This was published in the Herald today. For those without a Premium subscription, I've copied the original text below..


MARKET DOMINANCE, ETHICS, AND THE MEANING OF LIFE

by Ernie Newman


Supermarket industry leaders should be taking a long look in the mirror following the Commerce Commission’s Market Study. Likewise, those in other industries where there is community concern about abuse of power including oil companies, building supplies and banks.


The Commission has grown its capability substantially in recent years and this shows in the depth of the Study. It looks like an agency whose moment has come – a far cry from 2009 when its very existence was under threat from white-anting by a few dominant companies. That reflects widespread political commitment to tackle anticompetitive behaviours. Supermarkets may be just the start.


Market dominance is a complex issue legally, practically and ethically. There is nothing wrong with size per se. Size can signify success - being the biggest kid in the class, or the biggest supermarket in town, is very cool. Size becomes a problem only when used anti-socially through bullying behaviour or impingement on the rights or lives of others.


The current Study comes against the backdrop of a wider social issue. Today’s Kiwis are experiencing extraordinary concentration of wealth in a very few hands. Never have the poor been so poor relative to the rich. Despite a socialist government, it’s getting worse.


Meanwhile among a few New Zealand companies, the whole notion of ethics in business has been lost. These few seem to have missed the memo about “conscious capitalism” promoted by leaders like the US Business Roundtable in 2019, who rejected the 1980s view that companies should focus solely on shareholder profit.


Those few continue to see business as nothing more than a game of Monopoly in which the sole objective is to bankrupt every other player so as to achieve ownership of the entire estate. Who gives a toss about the mere losers?


Except that in real life there’s somewhat more at stake. In the grocery business, if maximising shareholder wealth becomes the sole purpose, customers pay a massive price. Kids starve.


Businesses instinctively rail against regulation. However, the politics around competition regulation are not a simple tug of war between businesses and governments. They are about the tension between a tiny minority of big businesses who abuse excessive market power, and the great majority who thrive amid competition. Those ordinary businesses suffer, alongside consumers, as victims of the bullies.


That explains why the release of the Commission’s supermarket study hasn’t drawn howls of protest from our umbrella business organisations. They have far more members who are good corporate citizens and are victims of abuse of market power, than the handful of miscreants.


So are we in for years of tortuous conflict while the government works through its cumbersome and adversarial processes, industry by industry, and lawyers get rich? On the present trajectory, yes, necessarily - shoppers and suppliers can’t continue to suffer these excesses.


However, business leaders can ease the pain for themselves.

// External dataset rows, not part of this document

De novo purine biosynthesis, PRPP + glutamine => IMP (module M00048, complete in this genome)
Step 1: 5-Phospho-alpha-D-ribose 1-diphosphate + L-Glutamine <=> 5-Phosphoribosylamine. 5-Phosphoribosylamine + Diphosphate + L-Glutamate <=> L-Glutamine + 5-Phospho-alpha-D-ribose 1-diphosphate + H2O (R01072, EC 2.4.2.14). Catalysed by amidophosphoribosyltransferase: purF (ABIV_2252).
Step 2: 5-Phosphoribosylamine <=> 5'-Phosphoribosylglycinamide. ATP + 5-Phosphoribosylamine + Glycine <=> ADP + Orthophosphate + 5'-Phosphoribosylglycinamide (R04144, EC 6.3.4.13). Catalysed by phosphoribosylamine---glycine ligase: purD (ABIV_1338).
Step 3: 5'-Phosphoribosylglycinamide <=> 5'-Phosphoribosyl-N-formylglycinamide. 10-Formyltetrahydrofolate + 5'-Phosphoribosylglycinamide <=> Tetrahydrofolate + 5'-Phosphoribosyl-N-formylglycinamide (R04325, EC 2.1.2.2). Catalysed by phosphoribosylglycinamide formyltransferase 1: purN (ABIV_2660). Alternatively: Formate + ATP + 5'-Phosphoribosylglycinamide <=> ADP + Orthophosphate + 5'-Phosphoribosyl-N-formylglycinamide (R06974, EC 6.3.1.21). Catalysed by phosphoribosylglycinamide formyltransferase 2: purT (ABIV_0134).
Step 4: 5'-Phosphoribosyl-N-formylglycinamide <=> 2-(Formamido)-N1-(5'-phosphoribosyl)acetamidine. ATP + 5'-Phosphoribosyl-N-formylglycinamide + L-Glutamine + H2O <=> ADP + Orthophosphate + 2-(Formamido)-N1-(5'-phosphoribosyl)acetamidine + L-Glutamate (R04463, EC 6.3.5.3). Catalysed by phosphoribosylformylglycinamidine synthase subunit PurS: purS (ABIV_2282); phosphoribosylformylglycinamidine synthase subunit PurQ / glutaminase: purQ (ABIV_2281); phosphoribosylformylglycinamidine synthase subunit PurL: purL (ABIV_2024).
Step 5: 2-(Formamido)-N1-(5'-phosphoribosyl)acetamidine <=> Aminoimidazole ribotide. ATP + 2-(Formamido)-N1-(5'-phosphoribosyl)acetamidine <=> ADP + Orthophosphate + Aminoimidazole ribotide (R04208, EC 6.3.3.1). Catalysed by phosphoribosylformylglycinamidine cyclo-ligase: purM (ABIV_0139).
Step 6: Aminoimidazole ribotide <=> 5-Carboxyamino-1-(5-phospho-D-ribosyl)imidazole. ATP + Aminoimidazole ribotide + HCO3- <=> ADP + Orthophosphate + 5-Carboxyamino-1-(5-phospho-D-ribosyl)imidazole (R07404, EC 6.3.4.18). Catalysed by 5-(carboxyamino)imidazole ribonucleotide synthase: purK (ABIV_1280).
Step 7: 5-Carboxyamino-1-(5-phospho-D-ribosyl)imidazole <=> 1-(5-Phospho-D-ribosyl)-5-amino-4-imidazolecarboxylate (R07405, EC 5.4.99.18). Catalysed by 5-(carboxyamino)imidazole ribonucleotide mutase: purE2 (ABIV_0436), purE (ABIV_1279).
Step 8: 1-(5-Phospho-D-ribosyl)-5-amino-4-imidazolecarboxylate <=> 1-(5'-Phosphoribosyl)-5-amino-4-(N-succinocarboxamide)-imidazole. ATP + 1-(5-Phospho-D-ribosyl)-5-amino-4-imidazolecarboxylate + L-Aspartate <=> ADP + Orthophosphate + 1-(5'-Phosphoribosyl)-5-amino-4-(N-succinocarboxamide)-imidazole (R04591, EC 6.3.2.6). Catalysed by phosphoribosylaminoimidazole-succinocarboxamide synthase: purC (ABIV_2283).
Step 9: 1-(5'-Phosphoribosyl)-5-amino-4-(N-succinocarboxamide)-imidazole <=> 1-(5'-Phosphoribosyl)-5-amino-4-imidazolecarboxamide. 1-(5'-Phosphoribosyl)-5-amino-4-(N-succinocarboxamide)-imidazole <=> Fumarate + 1-(5'-Phosphoribosyl)-5-amino-4-imidazolecarboxamide (R04559, EC 4.3.2.2). Catalysed by adenylosuccinate lyase: purB (ABIV_0028).
Step 10: 1-(5'-Phosphoribosyl)-5-amino-4-imidazolecarboxamide <=> 1-(5'-Phosphoribosyl)-5-formamido-4-imidazolecarboxamide. 10-Formyltetrahydrofolate + 1-(5'-Phosphoribosyl)-5-amino-4-imidazolecarboxamide <=> Tetrahydrofolate + 1-(5'-Phosphoribosyl)-5-formamido-4-imidazolecarboxamide (R04560, EC 2.1.2.3). Catalysed by phosphoribosylaminoimidazolecarboxamide formyltransferase / IMP cyclohydrolase: purH (ABIV_2018).
Step 11: 1-(5'-Phosphoribosyl)-5-formamido-4-imidazolecarboxamide <=> IMP. IMP + H2O <=> 1-(5'-Phosphoribosyl)-5-formamido-4-imidazolecarboxamide (R01127, EC 3.5.4.10). Catalysed by phosphoribosylaminoimidazolecarboxamide formyltransferase / IMP cyclohydrolase: purH.
Citric Acid Cycle in Escherichia coli (genome 562.63041)
Subsystem of BiGGr 562_63041, a genome-scale metabolic model of Escherichia coli (genome 562.63041). It holds 12 reactions and 21 genes.
The model file names no subsystems; reactions are grouped by the subsystem or pathway that their identifiers have in BiGG, VMH, KEGG or MetaCyc.

reaction | equation | compartment | EC | gene rule | PMID
fumarate reductase | 2-demethylmenaquinol-8 + fumarate(2-) -> 2-demethylmenaquinone-8 + succinate(2-) | cytosol | 1.3.99.1 | AOPENELP_04030 and AOPENELP_04031 and AOPENELP_04029 and AOPENELP_04028 | -
succinyl-CoA synthetase (ADP-forming) | ATP(4-) + coenzyme A(4-) + succinate(2-) <-> ADP(3-) + phosphate + succinyl-CoA(5-) | cytosol | 6.2.1.5 | AOPENELP_03079 and AOPENELP_03080 | -
fumarase | fumarate(2-) + H2O <-> (S)-malate(2-) | cytosol | 4.2.1.2 | AOPENELP_02167 or AOPENELP_04063 or AOPENELP_02168 | -
Malate dehydrogenase (menaquinone 8 as acceptor) | (S)-malate(2-) + menaquinone-8 -> menaquinol-8 + oxaloacetate(2-) | cytosol | - | AOPENELP_01553 | -
fumarate reductase | fumarate(2-) + menaquinol-8 -> menaquinone-8 + succinate(2-) | cytosol | - | AOPENELP_04030 and AOPENELP_04031 and AOPENELP_04029 and AOPENELP_04028 | -
citrate synthase | acetyl-CoA(4-) + H2O + oxaloacetate(2-) -> citrate(3-) + coenzyme A(4-) + hydron | cytosol | 2.3.3.1, 2.3.3.16, 2.3.3.3 | AOPENELP_03088 | -
Citrate lyase | citrate(3-) -> acetate + oxaloacetate(2-) | cytosol | 4.1.3.6 | AOPENELP_03185 and AOPENELP_03182 and AOPENELP_03183 and AOPENELP_03184 | -
2-Oxogluterate dehydrogenase | 2-oxoglutarate(2-) + coenzyme A(4-) + NAD(1-) -> CO2 + NADH(2-) + succinyl-CoA(5-) | cytosol | 1.2.1.52, 1.2.4.2, 1.8.1.4 | AOPENELP_03081 and AOPENELP_03614 and AOPENELP_03082 | -
Malate dehydrogenase (ubiquinone 8 as acceptor) | (S)-malate(2-) + ubiquinone-8 -> oxaloacetate(2-) + ubiquinol-8 | cytosol | - | AOPENELP_01553 | -
malate oxidase | (S)-malate(2-) + dioxygen -> hydrogen peroxide + oxaloacetate(2-) | cytosol | 1.1.5.4 | - | -
aconitase (half-reaction B, Isocitrate hydro-lyase) | cis-aconitate(3-) + H2O <-> isocitrate(3-) | cytosol | 4.2.1.3 | AOPENELP_03612 or AOPENELP_02471 | -
isocitrate dehydrogenase (NADP) | isocitrate(3-) + NADP(3-) <-> 2-oxoglutarate(2-) + CO2 + NADPH(4-) | cytosol | 1.1.1.42 | AOPENELP_02592 | -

Maybe the directors and leaders of the companies being challenged, in this case Foodstuffs and Woolworths, should rethink how they apportion their responsibilities among the various stakeholder groups? They should show by their actions that they are listening and will re-balance the weighting that their customers, employees, and the community are given relative to shareholders - not forgetting the planet as well.


That won’t stop the government in its tracks, but it might result in a softer landing.


Maybe leaders in the marketing profession too, could focus collectively on ways to voluntarily rid New Zealand of marketing strategies that deliberately set out to confuse consumers? The grocery and telecommunications sectors are masters at these strategies and, more recently, oil companies.


Maybe the companies and leaders who run big businesses that are genuinely both ethical and successful – Mainfreight and Air New Zealand seem like examples – could exert peer influence on those at the polar extreme – those who think ticking the “social responsibility” box merely requires an occasional donation of a pallet of produce to a foodbank, preferably on the 6pm news?


At school, thankfully, there were smaller kids with principles who irrespective of their size, had the guts to call out the bullies. Business should be no different - behaviours that are unacceptable from an individual don’t suddenly become ok because they are perpetrated by a group whether a sports team, a gang, a school class, or a company.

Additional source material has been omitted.